What was that American phrase? Adnan wondered. Ah, yes… One man’s trash is another man’s treasure.
They were interested in the new line, Cassiano saw. Where it crossed roads, how far off the ground it was, how many support pylons per mile… An interesting request, and of course he would do his best to acquire the information.
They were also interested in trains, which puzzled him. It was true that trains came and went on a daily basis, but their entry into the facility was strictly limited and monitored. If they were looking to gain access to the facility, there were easier ways. Perhaps that was the answer. They weren’t interested in the trains as a means of infiltration but rather as a measurement tool. The facility’s output was a closely kept secret, but if the trains coming and going were monitored and their specifications known, one could make a good guess as to the output levels.

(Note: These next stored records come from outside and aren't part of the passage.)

TCA cycle in Methylovorus glucosotrophus SIP3-4

Genome GCF_000023745.1 (Betaproteobacteria); 8 of 16 orthologous groups present.

- GltA, Citrate synthase (COG0372; EC 2.3.3.16): MSIP34_RS00320 (WP_190274882.1, 431 aa)
- AcnB, Aconitase B (COG1049; EC 4.2.1.3): MSIP34_RS05070 (WP_041369968.1, 854 aa)
- Icd, Isocitrate dehydrogenase (COG0538; EC 1.1.1.42): MSIP34_RS02995 (WP_015829465.1, 412 aa)
- LeuB, Isocitrate dehydrogenase (COG0473; EC 1.1.1.42): MSIP34_RS07890 (WP_015830220.1, 351 aa)
- SucD, Succinyl-CoA synthetase, alpha subunit (COG0074; EC 6.2.1.5): MSIP34_RS04620 (WP_013441737.1, 295 aa)
- SucC, Succinyl-CoA synthetase, beta subunit (COG0045; EC 6.2.1.5): MSIP34_RS04615 (WP_015829702.1, 392 aa)
- TtdA, Fumarate hydratase class I, N-terminal domain (COG1951; EC 4.2.1.2): MSIP34_RS04245 (WP_041369945.1, 507 aa)
- FumA, Fumarate hydratase class I, C-terminal domain (COG1838; EC 4.2.1.2): MSIP34_RS04245 (WP_041369945.1, 507 aa)
Not found in this genome: AcnA (COG1048), IcdM (COG2838), SucA (COG0567), SdhA (COG1053), SdhB/FrdB (COG0479), FumC (COG0114), Mdh (COG0039), AllD (COG2055)
Organism: Eubacterium minutum ATCC 700079, genome GCA_003433295.1 (Clostridia); 3 of 16 orthologous groups of one pathway present.

- AcnA, Aconitase A (COG1048; EC 4.2.1.3): AXF21_02340 (ASS40853.1, 643 aa)
- LeuB, Isocitrate dehydrogenase (COG0473; EC 1.1.1.42): AXF21_02335 (ASS41843.1, 386 aa)
- FumC, Fumarase hydratase, class II (COG0114; EC 4.2.1.2): AXF21_06320 (ASS41907.1, 445 aa)
Not found in this genome: GltA (COG0372), AcnB (COG1049), Icd (COG0538), IcdM (COG2838), SucA (COG0567), SucD (COG0074), SucC (COG0045), SdhA (COG1053), SdhB/FrdB (COG0479), TtdA (COG1951), FumA (COG1838), Mdh (COG0039), AllD (COG2055)

Pathway or system: TCA cycle.
2692629.3 (emmamglass/ProbioticsAndWomensHealth): Limonene and pinene degradation
Organism: Copranaerobaculum intestinale
3 reactions and 3 genes.
The model file names no subsystems; reactions are grouped by the subsystem or pathway that their identifiers have in BiGG, VMH, KEGG or MetaCyc.

1. Perillyl-alcohol:NAD+ oxidoreductase (rxn02772_c), EC 1.1.1.144
   Perillyl alcohol + NAD <=> Perillaldehyde + NADH + H+  (cytosol)
   Genes: ag:AAC25032

2. Aldehyde:NAD+ oxidoreductase (rxn04234_c), EC 1.2.1.3
   Perillaldehyde + H2O + NAD <=> Perillic acid + NADH + 2 H+  (cytosol)
   Genes: anr:Ana3638_01315

3. 4-isopropenyl-7-methyloxepan-2-one lactonohydrolase (rxn14136_c), EC 3.1.1.83
   (4S,7R)-4-Isopropenyl-7-methyl-2-oxo-oxepanone + H2O => (3S)-6-Hydroxy-3-isopropenyl-heptanoate + H+  (cytosol)
   Genes: pbor:BSF38_01313
Protein translocation > nucleus > nuclear pore complex (NPC) > transmembrane ring > nucleoporin *(GP210)
Solanum tuberosum, MapMan bin assignment (Mercator4 v7, UniTato)

Identifier: 23.5.1.4.1
Parent terms: is a Protein translocation > nucleus > nuclear pore complex (NPC) > transmembrane ring

Genes assigned to this bin (1):
- Soltu.DM.02G013860
1-aminocyclopropane-1-carboxylate 60S Aconitate Anthocyanidin Aquaporin Autophagy-related Beta-glucosidase Bifunctional CDPK-related CTD Cyanogenic Cytochrome Cytokinin Disease Elongation Ethylene-responsive Exocyst F-box-like/WD F-box/kelch-repeat F-box/WD-40 GDSL Germin-like Glucose-6-phosphate/phosphate Glutamate-1-semialdehyde Heparanase-like
HIPL1 Homeobox Homogentisate L-type L484_000012 L484_000013 L484_000021 L484_000026 L484_000034 L484_000059 L484_000070 L484_000078 L484_000083 L484_000088 L484_000097 L484_000120 L484_000122 L484_000126 L484_000130 L484_000137 L484_000140 L484_000143 L484_000154 L484_000155 L484_000156
L484_000157 L484_000162 L484_000169 L484_000177 L484_000181 L484_000187 L484_000190 L484_000191 L484_000196 L484_000203 L484_000211 L484_000212 L484_000237 L484_000247 L484_000259 L484_000276 L484_000277 L484_000284 L484_000286 L484_000291 L484_000297 L484_000303 L484_000307 L484_000308 L484_000310
L484_000318 L484_000320 L484_000329 L484_000330 L484_000334 L484_000336 L484_000337 L484_000338 L484_000341 L484_000350 L484_000351 L484_000352 L484_000353 L484_000358 L484_000359 L484_000360 L484_000366 L484_000369 L484_000377 L484_000378 L484_000382 L484_000383 L484_000386 L484_000393 L484_000398
L484_000406 L484_000407 L484_000411 L484_000412 L484_000416 L484_000419 L484_000423 L484_000425 L484_000433 L484_000449 L484_000451 L484_000458 L484_000461 L484_000463 L484_000466 L484_000467 L484_000471 L484_000475 L484_000483 L484_000487 L484_000488 L484_000489 L484_000493 L484_000495 L484_000496
L484_000499 L484_000507 L484_000509 L484_000525 L484_000528 L484_000532 L484_000533 L484_000535 L484_000537 L484_000539 L484_000540 L484_000541 L484_000548 L484_000555 L484_000558 L484_000560 L484_000561 L484_000562 L484_000564 L484_000570 L484_000573 L484_000576 L484_000578 L484_000585 L484_000586
L484_000591 L484_000592 L484_000596 L484_000597 L484_000598 L484_000600 L484_000603 L484_000607 L484_000610 L484_000617 L484_000622 L484_000625 L484_000630 L484_000632 L484_000635 L484_000639 L484_000644 L484_000661 L484_000662 L484_000663 L484_000669 L484_000670 L484_000672 L484_000673 L484_000677
L484_000682 L484_000688 L484_000700 L484_000705 L484_000709 L484_000710 L484_000736 L484_000737 L484_000739 L484_000744 L484_000745 L484_000749 L484_000750 L484_000751 L484_000752 L484_000755 L484_000756 L484_000757 L484_000762 L484_000769 L484_000777 L484_000781 L484_000786 L484_000787 L484_000788
L484_000792 L484_000794 L484_000799 L484_000801 L484_000802 L484_000803 L484_000805 L484_000808 L484_000809 L484_000810 L484_000811 L484_000812 L484_000818 L484_000820 L484_000822 L484_000825 L484_000826 L484_000827 L484_000828 L484_000830 L484_000842 L484_000845 L484_000853 L484_000861 L484_000862
L484_000864 L484_000865 L484_000867 L484_000868 L484_000871 L484_000872 L484_000878 L484_000880 L484_000881 L484_000885 L484_000889 L484_000890 L484_000891 L484_000895 L484_000897 L484_000902 L484_000904 L484_000906 L484_000909 L484_000915 L484_000921 L484_000925 L484_000930 L484_000931 L484_000933
L484_000937 L484_000942 L484_000944 L484_000946 L484_000955 L484_000957 L484_000959 L484_000960 L484_000963 L484_000964 L484_000967 L484_000968 L484_000973 L484_000976 L484_000977 L484_000987 L484_000988 L484_000991 L484_000995 L484_001000 L484_001005 L484_001009 L484_001016 L484_001018 L484_001021
L484_001023 L484_001024 L484_001025 L484_001027 L484_001030 L484_001034 L484_001041 L484_001045 L484_001048 L484_001050 L484_001052 L484_001053 L484_001055 L484_001058 L484_001059 L484_001062 L484_001072 L484_001076 L484_001077 L484_001083 L484_001084 L484_001085 L484_001086 L484_001094 L484_001098
L484_001106 L484_001107 L484_001110 L484_001111 L484_001113 L484_001114 L484_001115 L484_001117 L484_001122 L484_001125 L484_001127 L484_001128 L484_001137 L484_001140 L484_001147 L484_001149 L484_001150 L484_001154 L484_001159 L484_001164 L484_001168 L484_001172 L484_001174 L484_001175 L484_001178
L484_001179 L484_001181 L484_001184 L484_001185 L484_001186 L484_001195 L484_001196 L484_001199 L484_001202 L484_001207 L484_001209 L484_001227 L484_001235 L484_001244 L484_001246 L484_001255 L484_001256 L484_001259 L484_001260 L484_001262 L484_001267 L484_001271 L484_001272 L484_001277 L484_001278
L484_001291 L484_001292 L484_001294 L484_001299 L484_001300 L484_001301 L484_001303 L484_001308 L484_001309 L484_001317 L484_001324 L484_001327 L484_001329 L484_001333 L484_001335 L484_001338 L484_001340 L484_001341 L484_001345 L484_001347 L484_001350 L484_001359 L484_001360 L484_001362 L484_001363
L484_001369 L484_001370 L484_001372 L484_001377 L484_001378 L484_001389 L484_001395 L484_001399 L484_001404 L484_001406 L484_001408 L484_001413 L484_001422 L484_001427 L484_001443 L484_001444 L484_001446 L484_001447 L484_001455 L484_001456 L484_001459 L484_001460 L484_001465 L484_001475 L484_001476
L484_001482 L484_001487 L484_001489 L484_001491 L484_001492 L484_001496 L484_001515 L484_001517 L484_001519 L484_001521 L484_001524 L484_001525 L484_001531 L484_001532 L484_001533 L484_001536 L484_001547 L484_001553 L484_001557 L484_001563 L484_001564 L484_001566 L484_001570 L484_001571 L484_001578
L484_001579 L484_001583 L484_001594 L484_001595 L484_001596 L484_001597 L484_001598 L484_001602 L484_001604 L484_001606 L484_001609 L484_001624 L484_001625 L484_001627 L484_001633 L484_001634 L484_001643 L484_001645 L484_001646 L484_001647 L484_001650 L484_001654 L484_001655 L484_001658 L484_001662
L484_001663 L484_001669 L484_001672 L484_001677 L484_001685 L484_001687 L484_001689 L484_001690 L484_001693 L484_001698 L484_001699 L484_001700 L484_001704 L484_001706 L484_001711 L484_001721 L484_001722 L484_001734 L484_001735 L484_001736 L484_001743 L484_001748 L484_001749 L484_001751 L484_001752
L484_001754 L484_001755 L484_001756 L484_001757 L484_001758 L484_001762 L484_001764 L484_001767 L484_001772 L484_001787 L484_001795 L484_001806 L484_001824 L484_001825 L484_001827 L484_001828 L484_001831 L484_001835 L484_001838 L484_001839 L484_001843 L484_001848 L484_001851 L484_001861 L484_001864
L484_001867 L484_001869 L484_001873 L484_001877 L484_001878 L484_001879 L484_001880 L484_001887 L484_001888 L484_001893 L484_001894 L484_001904 L484_001909 L484_001911 L484_001913 L484_001919 L484_001924 L484_001933 L484_001941 L484_001943 L484_001952 L484_001957 L484_001962 L484_001963 L484_001965
L484_001972 L484_001973 L484_001974 L484_001976 L484_001979 L484_001980 L484_001981 L484_001984 L484_001985 L484_001988 L484_001990 L484_001996 L484_001998 L484_001999 L484_002001 L484_002004 L484_002005 L484_002008 L484_002010 L484_002016 L484_002018 L484_002023 L484_002026 L484_002030 L484_002035
L484_002038 L484_002041 L484_002045 L484_002046 L484_002048 L484_002049 L484_002050 L484_002051 L484_002059 L484_002060 L484_002061 L484_002063 L484_002064 L484_002068 L484_002072 L484_002073 L484_002076 L484_002079 L484_002081 L484_002082 L484_002086 L484_002087 L484_002089 L484_002091 L484_002097
L484_002108 L484_002110 L484_002113 L484_002115 L484_002117 L484_002127 L484_002130 L484_002131 L484_002133 L484_002141 L484_002143 L484_002148 L484_002149 L484_002151 L484_002155 L484_002159 L484_002161 L484_002172 L484_002173 L484_002183 L484_002184 L484_002188 L484_002192 L484_002193 L484_002198
L484_002202 L484_002203 L484_002204 L484_002209 L484_002210 L484_002211 L484_002212 L484_002214 L484_002218 L484_002219 L484_002221 L484_002224 L484_002233 L484_002235 L484_002238 L484_002243 L484_002248 L484_002255 L484_002257 L484_002264 L484_002265 L484_002268 L484_002269 L484_002276 L484_002277
L484_002282 L484_002283 L484_002288 L484_002294 L484_002296 L484_002307 L484_002313 L484_002315 L484_002317 L484_002318 L484_002325 L484_002329 L484_002330 L484_002331 L484_002336 L484_002338 L484_002342 L484_002346 L484_002347 L484_002349 L484_002350 L484_002355 L484_002356 L484_002363 L484_002367
Cell wall organisation > hemicellulose > xyloglucan
Cucumis sativus L., MapMan bin assignment (PLAZA 5.0)

Identifier: 21.2.1
Parent terms: is a Cell wall organisation > hemicellulose
Child terms with annotated genes: Cell wall organisation > hemicellulose > xyloglucan > biosynthesis (15); Cell wall organisation > hemicellulose > xyloglucan > modification and degradation (10)

Cell wall organisation > hemicellulose > xyloglucan > biosynthesis (15):
CsaV3_1G002550 CsaV3_1G005650 CsaV3_2G025880 CsaV3_3G014630 CsaV3_3G016440 CsaV3_3G028430 CsaV3_3G047200 CsaV3_4G007540 CsaV3_4G028180 CsaV3_4G035320 CsaV3_5G005500 CsaV3_5G032970 CsaV3_5G037390 CsaV3_7G026550 CsaV3_7G029120

Cell wall organisation > hemicellulose > xyloglucan > modification and degradation (10):
CsaV3_1G013610, CsaV3_2G019670, CsaV3_3G018140, CsaV3_3G021100, CsaV3_3G036070, CsaV3_5G031000, CsaV3_5G031790, CsaV3_5G034260, CsaV3_6G003480, CsaV3_6G014280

Very smart, he thought. And it did fit with what he knew about his employers. Competition was a healthy thing, he’d been told, and nothing could be done about a newly discovered oil field. What could be controlled, however, were prices and output capacity, which is what he suspected his employer planned to do. The OPEC nations (Islamic nations) had been the world’s largest supplier of oil for decades upon decades, and if Cassiano could help maintain that supremacy, he would happily do so.